[Stored data entries]
# transferrin transport

Organism: Homo sapiens
Source: Gene Ontology annotations
Aspect: biological process
Evidence codes: IBA biological aspect of ancestor; IDA direct assay; IEA electronic annotation; IGI genetic interaction; IMP mutant phenotype; ISS sequence or structural similarity; TAS traceable author statement

The directed movement of transferrin into, out of or within a cell, or between cells, by means of some agent such as a transporter or pore.

Genes annotated directly (11):
- ARHGAP1 (Rho GTPase activating protein 1): involved in, IMP PMID:16380373
- B2M (beta-2-microglobulin): involved in, IDA (part of intracellular iron ion homeostasis) PMID:18353247
- CLTC (clathrin heavy chain): involved in, IMP PMID:14985334
- DNM2 (dynamin 2): involved in, IMP PMID:14985334
- HFE (homeostatic iron regulator): involved in, IDA (part of intracellular iron ion homeostasis) PMID:18353247; IDA (has input TF) PMID:9465039
- LMTK2 (lemur tail kinase 2): involved in, IMP PMID:18029400; IMP PMID:18429820
- MCOLN1 (mucolipin TRP cation channel 1): involved in, TAS
- RAB11B (RAB11B, member RAS oncogene family): involved in, ISS; IEA
- REP15 (RAB15 effector protein): involved in, IDA PMID:16195351; IBA
- TFR2 (transferrin receptor 2): involved in, IDA (part of intracellular iron ion homeostasis) PMID:18353247; IGI with TF, UniProtKB:Q07891 PMID:18353247; IEA
- TFRC (transferrin receptor): involved in, IDA (part of intracellular iron ion homeostasis) PMID:18353247; IDA PMID:26642240; IDA (has input TF) PMID:9465039; IEA

Identifier: GO:0033572
Synonyms: melanotransferrin transport
Parent terms: is a iron ion transport; is a protein transport
Fam227a
Mus musculus, miEAA, miRTarBase mature

microRNAs (34):
- mmu-miR-106a-5p
- mmu-miR-106b-5p
- mmu-miR-10a-5p
- mmu-miR-10b-5p
- mmu-miR-1192
- mmu-miR-1195
- mmu-miR-1199-5p
- mmu-miR-141-3p
- mmu-miR-142a-5p
- mmu-miR-17-5p
- mmu-miR-200a-3p
- mmu-miR-20a-5p
- mmu-miR-20b-5p
- mmu-miR-3082-5p
- mmu-miR-3089-5p
- mmu-miR-30a-5p
- mmu-miR-30b-5p
- mmu-miR-30c-5p
- mmu-miR-30d-5p
- mmu-miR-30e-5p
- mmu-miR-329-3p
- mmu-miR-339-5p
- mmu-miR-340-5p
- mmu-miR-362-3p
- mmu-miR-384-5p
- mmu-miR-450b-5p
- mmu-miR-466f-3p
- mmu-miR-466i-3p
- mmu-miR-495-3p
- mmu-miR-5135
- mmu-miR-592-5p
- mmu-miR-669b-5p
- mmu-miR-669n
- mmu-miR-93-5p
Organism: Homo sapiens
Source: ChEA3 tissue library, hematopoietic
Content: genes co-expressed with the factor in samples of this tissue

Co-expressed genes (300):
NANOGNBP3, RPL7P4, YWHAEP1, RP11-75A9.1, RP1-181J22.1, RPS15A, POU5F1P6, ZC3H4, SZRD1, ZNF84, RP11-673D15.7, FAM131B, METTL24, TOMM40L, SPMAP1, AC006509.4, MIF4GD, RP11-109N23.6, RLIMP2, ZKSCAN4, PLCXD1, ZNF354A, CHCHD2P8, RUNX1, BRD9,
RP1-199H16.6, RAB4A, ARMC10, TMEM62, LACTB2, CTD-2587H24.1, GOSR2, RP11-576C12.1, UBTFL8, RP11-68I18.2, FMC1-LUC7L2, CTD-2623H2.7, MTHFD2L, DDX19A, PRKAG3, TMEM115, RP11-337A23.5, RP11-63P12.2, PRSS57, NUTF2, MAP2K5, BRD9P2, RPL19P18, PARVG, DDOST,
MYO1H, LGALS9, DPP7, ARHGEF39, C8orf44-SGK3, CNPY3, HOXA6, CPXM1, URM1, RP11-72K17.2, GPS1, AZI2, PQBP1, DCPS, TMT1B, NME2, RP4-781L3.1, APEX1, IL33, TSEN2, GNAI1, PRPF31, RPS27AP3, RP11-474L23.3, SLC38A10,
AP1M1, SMG1P6, SIGIRR, SLC75A1, MICU3, ERI3, OS9, WNK2, AK2, THOC6, HOXB3, OSBPL5, MZT1, ZNF185, TMEM179B, GLT8D2, RP11-182J1.14, GSTA9P, ICAM3, OMA1, TRAP1, RPL39, EIF3G, ZNF593, RNASE2,
RPL7A, CARD9, SLC25A6, ANKRD34C, RP1-102E24.6, KCNAB2, SND1, FES, RPS15, RPS24, MAN2B1, RPS4XP15, EMB, MAD2L1, ANXA7, RPL26, EEF1D, GOLGA8N, CLDN10, RPL29, BSPRY, SPINK2, TADA3, CAT, RAB44,
GAPDHP20, RPL10A, EIF4H, RP3-431A14.4, NPTN, STYXL2, DGKZ, ACTR1B, MEGF6, AC012314.1, AC012314.2, AC012314.3, AC012314.4, AC012314.5, AC012314.6, RPL19, KLF16, STAT1, IQCH, RP11-686D22.7, ROPN1L, IFITM9P, CCDC86, AZU1, KHNYN,
STAC3, NUCB2, BAHCC1, PIWIL4, LRCH2, NUP210, PEBP1, ATP2B4, CIMIP2C, BTF3, CLEC11A, RP11-296O14.2, RPL27A, MTND4LP5, ARPC1B, RP11-455J15.1, HNRNPK, RPS4X, KRT17P2, MATN4, RPL18, SEPTIN6, TWF2, CHD4, MAN1B1,
RPL31, FBXO21, ACADVL, GANAB, TAS2R46, CCL23, ERLIN1, RP11-147I11.1, TPP1, SRGN, RPL28, FBXO46, HIGD1AP14, IGLL1, AC055876.1, RAC2, MACROH2A1, RPL37, CPSF7, APH1A, ERP29, KRT17P6, RPL32, BZW1P1, COL4A5,
RNF220, NLRX1, CLCN7, RP11-107F6.4, SPNS3, ESYT2, SNRPA, TRBV8-2, RPL12, CHPF2, BAK1, LSM4, TBC1D9B, HSD17B11, CFD, CIRBP, NUDT2, CCDC42, RPL35, HOXA9, GPX1, AIFM3, AKT1, STAC, RPLP1,
EIF4A1, ARMH1, RELA, NCKAP1L, RPL39P18, MFSD1, HMGB1P15, ARHGAP4, PRMT1, NBPF22P, ZNF559, LYPLA2, NUCB1, SRRT, RNF167, NUTF2P2, RP11-201K10.3, PRAM1, TMED9, ADCY3, RPL36, STING1, TELO2, LMAN2, TAGLN2,
CTSG, HSH2D, FEM1A, RPS13, RP11-108M9.5, RPL22, USP5, PUF60, RPL18A, ATG16L2, RPLP2, RNASE3, RP11-147K6.1, HDAC10, RPL7P54, SUCLG1, CHCHD2, DOCK2, MCL1, AKT1S1, BLTP2, ARHGAP42, GRN, SUPT5H, EEF1B2,
FUT4, DNAJC15, FLT3, IPPKP1, DDAH2, TRBV5-4, BLOC1S2, DENND4B, TRMT1, COL9A2, EEF1G, RPS8, SSH3, WDR4, SPNS2, ARAF, HACD4, PLD4, GTF2H4, CENPB, ST3GAL4, MAPKAPK3, ANXA1, ZXDC, SLC35H1

Transcription factor: NR1I2 (nuclear receptor subfamily 1 group I member 2)
positive regulation of lamellipodium morphogenesis (GO:2000394)
Mus musculus, miEAA, GO Annotations indirect mature

microRNAs (3):
mmu-miR-145a-5p, mmu-miR-143-3p, mmu-miR-340-5p
Module: M15.50
Species: Homo sapiens
Database: BloodGen3 blood transcription modules
Module aggregate: A2
Method: co-expression across 16 blood transcriptome conditions

Genes (27):
- ALDH18A1 (aldehyde dehydrogenase 18 family member A1)
- CHST12 (carbohydrate sulfotransferase 12)
- COQ3 (coenzyme Q3, methyltransferase)
- DHRS4L2 (dehydrogenase/reductase 4 like 2)
- DUT (deoxyuridine triphosphatase)
- EFL1 (elongation factor like GTPase 1)
- FABP5 (fatty acid binding protein 5)
- FKRP (fukutin related protein)
- GPATCH4 (G-patch domain containing 4 (gene/pseudogene))
- HIRIP3 (HIRA interacting protein 3)
- HNRNPAB (heterogeneous nuclear ribonucleoprotein A/B)
- LLPH (LLP homolog, long-term synaptic facilitation factor)
- LOC642033
- LOC643668
- LOC650298
- OPA3 (outer mitochondrial membrane lipid metabolism regulator OPA3)
- PAXIP1 (PAX interacting protein 1)
- PDIA3P1 (protein disulfide isomerase family A member 3 pseudogene 1)
- RAD51C (RAD51 paralog C)
- SCMH1 (Scm polycomb group protein homolog 1)
- SHMT1 (serine hydroxymethyltransferase 1)
- SNU13 (small nuclear ribonucleoprotein 13)
- TCEAL3 (transcription elongation factor A like 3)
- TIMELESS (timeless circadian regulator)
- TIPE1 (TNF alpha induced protein 8 like 1)
- TTC16 (tetratricopeptide repeat domain 16)
- TYW3 (tRNA-yW synthesizing protein 3 homolog)
# MRPL55

Organism: Homo sapiens
Source: Enrichr library BioPlex 2017
Set type: proteins that physically interact with the named protein or belong to its complex
Resource: http://bioplex.hms.harvard.edu/

Genes (14):
MRPL12, MRPS30, RPL13, MRPL46, MRPL50, MRPL47, MRPL41, MRPL37, MRPL42, MRPL39, MRPL4, MRPL35, MRPL10, MRPL28
positive regulation of nervous system development
Drosophila melanogaster, Gene Ontology annotations

Any process that activates, maintains or increases the frequency, rate or extent of nervous system development, the origin and formation of nervous tissue.

Identifier: GO:0051962
Synonyms: up regulation of nervous system development; up-regulation of nervous system development; upregulation of nervous system development
Parent terms: is a positive regulation of developmental process; is a positive regulation of multicellular organismal process; is a regulation of nervous system development
Regulates: positively regulates nervous system development
Child terms with annotated genes: positive regulation of neurogenesis (67); positive regulation of synapse assembly (48)
Aspect: biological process
Evidence codes: IEA electronic annotation

Genes annotated directly (2):
- Mad (Mothers against dpp): involved in, IEA
- Smox (Smad on X): involved in, IEA

Further genes annotated to more specific terms (110):
- Abp1 (Actin binding protein 1)
- Actbeta (Activin-beta)
- Ama (Amalgam)
- Ank2 (Ankyrin 2)
- aPKC (atypical protein kinase C)
- Arfip (Arfaptin)
- ari-1 (ariadne 1)
- Arp2 (Actin-related protein 2)
- Arp3 (Actin-related protein 3)
- atl (atlastin)
- babo (baboon)
- btl (breathless)
- bun (bunched)
- cac (cacophony)
- CadN (Cadherin-N)
- Cals (Calsyntenin)
- caz (cabeza)
- Cdc37 (Cell division cycle 37)
- CG42638 (uncharacterized protein)
- chic (chickadee)
- Cka (Connector of kinase to AP-1)
- cpb (capping protein beta)
- Dap160 (Dynamin associated protein 160)
- dar1 (dendritic arbor reduction 1)
- daw (dawdle)
- DCTN1-p150 (Dynactin 1, p150 subunit)
- dlg1 (discs large 1)
- dpn (deadpan)
- dsh (dishevelled)
- E(spl)m3-HLH (Enhancer of split m3, helix-loop-helix)
- E(spl)mbeta-HLH (Enhancer of split mbeta, helix-loop-helix)
- E(spl)mgamma-HLH (Enhancer of split mgamma, helix-loop-helix)
- esg (escargot)
- Fmr1 (Fragile X messenger ribonucleoprotein 1)
- fz (frizzled)
- G9a (G9a)
- gbb (glass bottom boat)
- gcm (glial cells missing)
- GM130 (Golgi matrix protein 130 kD)
- hh (hedgehog)
- Hr51 (Hormone receptor 51)
- Hsp83 (Heat shock protein 83)
- htl (heartless)
- InR (Insulin-like receptor)
- kat-60L1 (katanin p60-like 1)
- klu (klumpfuss)
- Lis-1 (Lissencephaly-1)
- lva (lava lamp)
- Med (Medea)
- mir-124 (mir-124 stem loop)
- mir-219 (mir-219 stem loop)
- mir-315 (mir-315 stem loop)
- mir-31a (mir-31a stem loop)
- mir-8 (mir-8 stem loop)
- mir-ban (bantam)
- mnb (minibrain)
- Mob4 (MOB kinase activator 4)
- mTor (mechanistic Target of rapamycin)
- Myc (Myc)
- N (Notch)
- Nedd4 (Nedd4)
- nerfin-1 (nervous fingers 1)
- nmo (nemo)
- nudC (nudC)
- nudE (nudE)
- Octbeta2R (Octopamine beta2 receptor)
- Pak (p21-activated kinase)
- Pak3 (Pak3)
- Pi3K92E (Phosphatidylinositol 3-kinase 92E)
- pk (prickle)
- PlexB (Plexin B)
- pros (prospero)
- pyr (pyramus)
- Rab1 (Rab1)
- Rac1 (Rac1)
- repo (reversed polarity)
- Rheb (Ras homolog enriched in brain)
- RhoGAP68F (Rho GTPase activating protein at 68F)
- RhoGAP92B (Rho GTPase activating protein at 92B)
- rictor (rapamycin-insensitive companion of Tor)
- RIOK1 (RIO kinase 1)
- RIOK2 (RIO kinase 2)
- Sar1 (Secretion-associated Ras-related 1)
- sax (saxophone)
- Sdc (Syndecan)
- Sec23 (Secretory 23)
- Sec8 (Secretory 8)
- Seipin (seipin)
- shot (short stop)
- simj (simjang)
- Sin1 (SAPK-interacting protein 1)
- Smn (survival motor neuron)
- Snx16 (Sorting nexin 16)
- spas (spastin)
- spi (spitz)
- spict (spichthyin)
- stan (starry night)
- stau (staufen)
- Synd (Syndapin)
- tkv (thickveins)
- trio (trio)
- trol (terribly reduced optic lobes)
- Trpml (Transient receptor potential cation channel, mucolipin)
- Vang (Van Gogh)
- Vav (Vav guanine nucleotide exchange factor)
- wit (wishful thinking)
- wnd (wallenda)
- Wnt5 (Wnt oncogene analog 5)
- yki (yorkie)
- zld (zelda)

▶ **What to do**:
Starting at the top of the data above, repeat every line exactly until the line containing "- ARHGAP1 (Rho" has been given, then stop.

▶ **Output of the task**:
# transferrin transport

Organism: Homo sapiens
Source: Gene Ontology annotations
Aspect: biological process
Evidence codes: IBA biological aspect of ancestor; IDA direct assay; IEA electronic annotation; IGI genetic interaction; IMP mutant phenotype; ISS sequence or structural similarity; TAS traceable author statement

The directed movement of transferrin into, out of or within a cell, or between cells, by means of some agent such as a transporter or pore.

Genes annotated directly (11):
- ARHGAP1 (Rho GTPase activating protein 1): involved in, IMP PMID:16380373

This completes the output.